Unsere Kompetenz für Ihre Kinder
Ausgebildete Erzieherinnen, zusätzlich mit Montessori- Diplom,
eine Facherzieherin für Integration und zwei Facherzieherinnen für Sprachförderung begleiten die
Kinder in altersgemischten Gruppen.
Unser Küchenteam sorgt für die leiblichen Genüsse und lernt engagiert mit immer mehr neuen
schmackhaften und ernährungsphysiologisch wertvollen Speisen die Freude am gesunden Essen zur Lebensgewohnheit
werden zu lassen.
Der Hausmeister! Er ist der große Retter, der immer und alles repariert und gefragter- leider im
Moment einziger - männlicher Ansprechpartner für die Kinder.

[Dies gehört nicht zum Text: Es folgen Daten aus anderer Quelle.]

MNXR181739: aldehyde dehydrogenase [NAD(P)+]

Reaction: (11Z)-eicosenoate + NADPH = NADP(+) + Palustradienal + H2O
Not balanced or not checked.
Compounds:
- (11Z)-eicosenoate (MNXM1107952; chebi:32426), C20H37O2, charge -1, SMILES CCCCCCCC/C=C\CCCCCCCCCC(=O)[O-]
- NADPH (MNXM738702; chebi:57783), C21H26N7O17P3, charge -4, SMILES NC(=O)C1=CN([C@@H]2O[C@H](COP(=O)([O-])OP(=O)([O-])OC[C@H]3O[C@@H](N4C=NC5=C4N=CN=C5N)[C@H](OP(=O)([O-])[O-])[C@@H]3O)[C@@H](O)[C@H]2O)C=CC1
- NADP(+) (MNXM5; chebi:58349), C21H25N7O17P3, charge -3, SMILES NC(=O)C1=CC=C[N+]([C@@H]2O[C@H](COP(=O)([O-])OP(=O)([O-])OC[C@H]3O[C@@H](N4C=NC5=C4N=CN=C5N)[C@H](OP(=O)([O-])[O-])[C@@H]3O)[C@@H](O)[C@H]2O)=C1
- Palustradienal (MNXM7620; chebi:81595), C20H30O, charge 0, SMILES CC(C)C1=CC2=C(CC1)[C@@]1(C)CCC[C@@](C)(C=O)[C@@H]1CC2
- H2O (WATER; mnx:WATER), H2O, charge 0, SMILES [H]O[H]
EC numbers: 1.2.1.5 (aldehyde dehydrogenase [NAD(P)(+)])

The same reaction in each source database:
- ModelSEED rxn36422 (aldehyde dehydrogenase [NAD(P)+]; ALDEHYDE-DEHYDROGENASE-NADORNOP+-RXN.c.metaexp.CPD-12189_CPD-8716_NADP_NADPH; ALDH; aldehyde:NAD(P)+ oxidoreductase): H2O + NADP + 6 H+ + Palustradienal = NADPH + Icosenoic acid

Selbstverständlich wollen wir immer mit unseren Kenntnissen und Fähigkeiten und Angeboten "aktuell" sein.
In regelmäßigen Teamberatungen und durch die interne Evaluation (eine
strukturierte Betrachtung von Arbeitsschwerpunkten und Vereinbarung neuer Ziele und Maßnahmen dazu) erweitern wir
unsere Blickwinkel und pädagogischen Kompetenzen.
Besonders intensiv können wir uns ausgewählten Schwerpunkten in den jährlich 5
Fortbildungstagen, an denen unsere Kita für die Arbeit mit Kindern nicht geöffnet ist, zuwenden.
Eltern - was wären wir ohne Sie?
Eine Elternvertretung wird regelmäßig gewählt und natürlich verständigen wir uns regelmäßig miteinander über die
Entwicklung Ihres Kindes.
Darüber hinaus freuen wir uns über jede Anregung, Unterstützung, über jede Idee von Ihnen! Bei der
Gartenumgestaltung waren Sie uns eine große Hilfe. Und wie glücklich sind die Kinder, wenn Sie sich an ihren
Feiern beteiligen - ob Sie nun Kuchen backen, etwas zum Frühstücksbüfett mitbringen, Kostüme nähen…!
Ein besonderes Vorhaben soll uns künftig jedes Jahr gelingen - eine gemeinsame Kita- Fahrt.
Ziel unserer ersten Reise 2008 war die Ostsee.
Kommen Sie, besuchen Sie unsere Kindertagesstätte, wir zeigen Ihnen - am besten ganz praktisch, wie wir die Ideen
Maria Montessoris umsetzen. Fragen Sie uns, alles was Sie wissen wollen!
Was ist uns besonders wichtig?
- Hilf mir es selbst zu tun! ...ist unser Leitmotiv.
- Das kann ich schon allein! ...wird bei uns groß geschrieben.
- Erfahrungen kann man nicht aushängen! …nicht jede Woche gibt es Vorzeigbares.
- Normen und Regeln sind wichtig … deren Sinn muss jedoch immer wieder gemeinsam betrachtet werden.
- Das wird, das kommt …! Denn jedes Kind hat seinen eigenen Rhythmus.